Mas, de pronto, o gaio interrompe o fio aos pensamentos. Repara que a seu lado, imóvel e silencioso, se encontra o Sr. Camaleão.
— Por um pouco, levantava voo sem notar a sua presença, mestre Camaleão! - exclama ele. - Tão quieto está e de tal forma se confunde a sua cor com a cor das folhas do ramo onde se agarra, que nem dava por si!
O camaleão, olhos de pálpebra redonda, salientes, na direcção do gaio, responde:
— É o costume, amigo Gaio, é o costume. Já estou habituado. Quantas vezes acontece passarem por mim e não darem por isso…
— Que aborrecimento. - comenta o gaio.
— Olhe que nem sempre. – contrapõe o outro - Às vezes, é melhor assim.
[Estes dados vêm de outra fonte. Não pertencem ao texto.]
Paper: PMC10140177
Gene lists read by software from the paper's tables and supplementary files (Rummagene). Names were converted to human gene symbols, whatever the organism studied; row order is not kept.

Column: 41467_2023_38193_MOESM8_ESM.xls-Figure_5-Unnamed_30
Genes (5): BBS9 C4A C6 EPHA3 PLAC8

Column: 41467_2023_38193_MOESM8_ESM.xls-Figure_S2-Unnamed_25
Genes (7): C3 C4A C5 C6 C9 EPHA8 VSIR

Column: 41467_2023_38193_MOESM4_ESM.xlsx-Table1-Supplementary_Data_1_Clonging_PCR_oligos
Caption: Four chromatin-modulating proteins HMGB**1**  Supplementary Data 1
Genes (12): CHD1 EHMT2 EZH2 HDAC1 HDAC2 HMGB1 HMGN1 KAT5 KDM4A RNF168 SIRT1 USP22

Column: 41467_2023_38193_MOESM6_ESM.xlsx-Forward-Unnamed_7
Caption: MNVs that could be rescued or created via GGBE through bioinformatics analysis (Supplementary Data **3**)  Supplementary Data 3
Genes (84): ABCA13 ADAMTS7 ADRA2A AFAP1 AGBL1 AHNAK2 ALPK2 AOC1 ARID3A ATG16L2 B4GALNT4 BMP2K CABIN1 CACNA1A CDC7 CDKAL1 CEP192 CGB7 CIMAP1A CLIP2 CPAMD8 CRELD1 DNAH2 DNHD1 DTD2 DUOX1 FCGBP FGFBP2 FUT6 GLIS3 GOLGA6L1 GOLGA8S GPBAR1 GSTA2 HCN2 HLA-A HRNR HUS1B IL1R2 IRF7 KPLCE LDHD LIPC MAPKBP1 MGAT5B MLLT6 MORC2 MPL MROH6 NAB1 NGEF NUP210 OR7D4 PERM1 PLA2G4C POLRMT POTEI PROZ PRSS57 PSMB8 PTCH1 QRSL1 RBM10 RGPD3 RNASE3 RNH1 ROM1 ROPN1B SAA1 SETD4 SEZ6 SH2D3A SIK1 SLC6A12 SPANXC SPON2 TERT TIMP4 TPSB2 TRIM64C VWA8 WDR81 XYLT2 ZNF419

Column: 41467_2023_38193_MOESM6_ESM.xlsx-Reverse-Unnamed_7
Caption: MNVs that could be rescued or created via GGBE through bioinformatics analysis (Supplementary Data **3**)  Supplementary Data 3
Genes (118): ABCA13 ACAD9 ACCS ADAM12 ADAMTS14 ADAMTS7 ADRA2A AFAP1 AHNAK2 AKAP12 ALPK2 ATF3 ATG16L2 B4GALNT4 CABIN1 CACNA1A CAPN15 CCDC27 CEP192 CES1 CGB7 CIMAP1A CLIP2 COL20A1 CPAMD8 CPNE1 CR1 DCLK2 DIDO1 DNAH2 DNAH6 ENPP4 FANCM FCGBP FLG FLVCR2 FUT6 GAGE12J GALNT4 GJA4 GLIS3 GOLGA8S GPBAR1 HCN2 HERC3 HK2 HLA-A HLA-DQB1 IGSF22 IL12RB1 IL17RB IL1R2 IRF7 KIR3DL1 KLRC3 KRTAP5-10 LDHD LILRA1 LILRB2 LPA LRP8 MAPKBP1 MGAT5B MLLT6 MORC2 MUC12 MUC4 MYO16 NAB1 NR5A1 OR2T34 OR52I1 OR7D4 PCDHA1 PCDHB8 PCDHGA10 PERM1 PIP5KL1 PLA2G4C POC1B-GALNT4 POLRMT PRRC2C PRSS57 PSG2 RBBP6 RFPL4B RGS9 RHAG RNH1 ROM1 ROPN1B SAMD9L SCUBE1 SETD4 SEZ6L2 SHROOM3 SIGLEC12 SIK1 SLC35A5 SMAP2 SNCG SPEF2 SPMAP2L SPON2 SYT3 TBC1D1 THNSL1 TMCO6 TMEM196 TPSB2 TRIM64C TRNT1 WDR26 WDR7 XIRP1 XYLT2 ZNF354A ZNF787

Livro-me dos importunos e dos falsos amigos, que também os há. Isto, sem falar nos inimigos, que se pudessem deitar-me os dentes ou o bico…
O gaio dá um pulinho no ramo, pouco à vontade
— Espero não estar incluído nessa lista… - diz.
— Oh!, não! Nem pense nisso! - sossega-o o companheiro - A si, tenho-o em boa conta. - E logo, alcoviteiro: - Embora se comente por aí umas certas coisas a seu respeito...
— A meu respeito? Umas coisas? Que coisas?! - empertiga-se o gaio no cimo do ramo.
— Ora, que coisas… Que o meu amigo retira dos ninhos alheios os ovos e as pequenas aves indefesas, para com eles alimentar os seus filhotes…
O gaio, mais sereno, responde:
— Boatos, mestre Camaleão, boatos. O que procuro são larvas e insectos, isso sim: aranhas, zangãos, vespas… Umas lagartas, umas lesmas, uns caracóis… E não calcula o trabalho que me dão os meus filhos quando ainda estão no ninho. Comilões, não há outros! Só depois de saírem de casa é que começam a alimentar-se sozinhos; de bolotas, bagas, grãos, frutos silvestres… Mas, até lá…
O camaleão dá uma passada lenta na direcção do gaio.
— Pois nós, os camaleões, também nos alimentamos de vermes e insectos: gafanhotos, moscas, borboletas, aranhas… E se temos oportunidade e somos robustos, não nos escapam os anfíbios, sapos e rãs, e um ou outro roedor.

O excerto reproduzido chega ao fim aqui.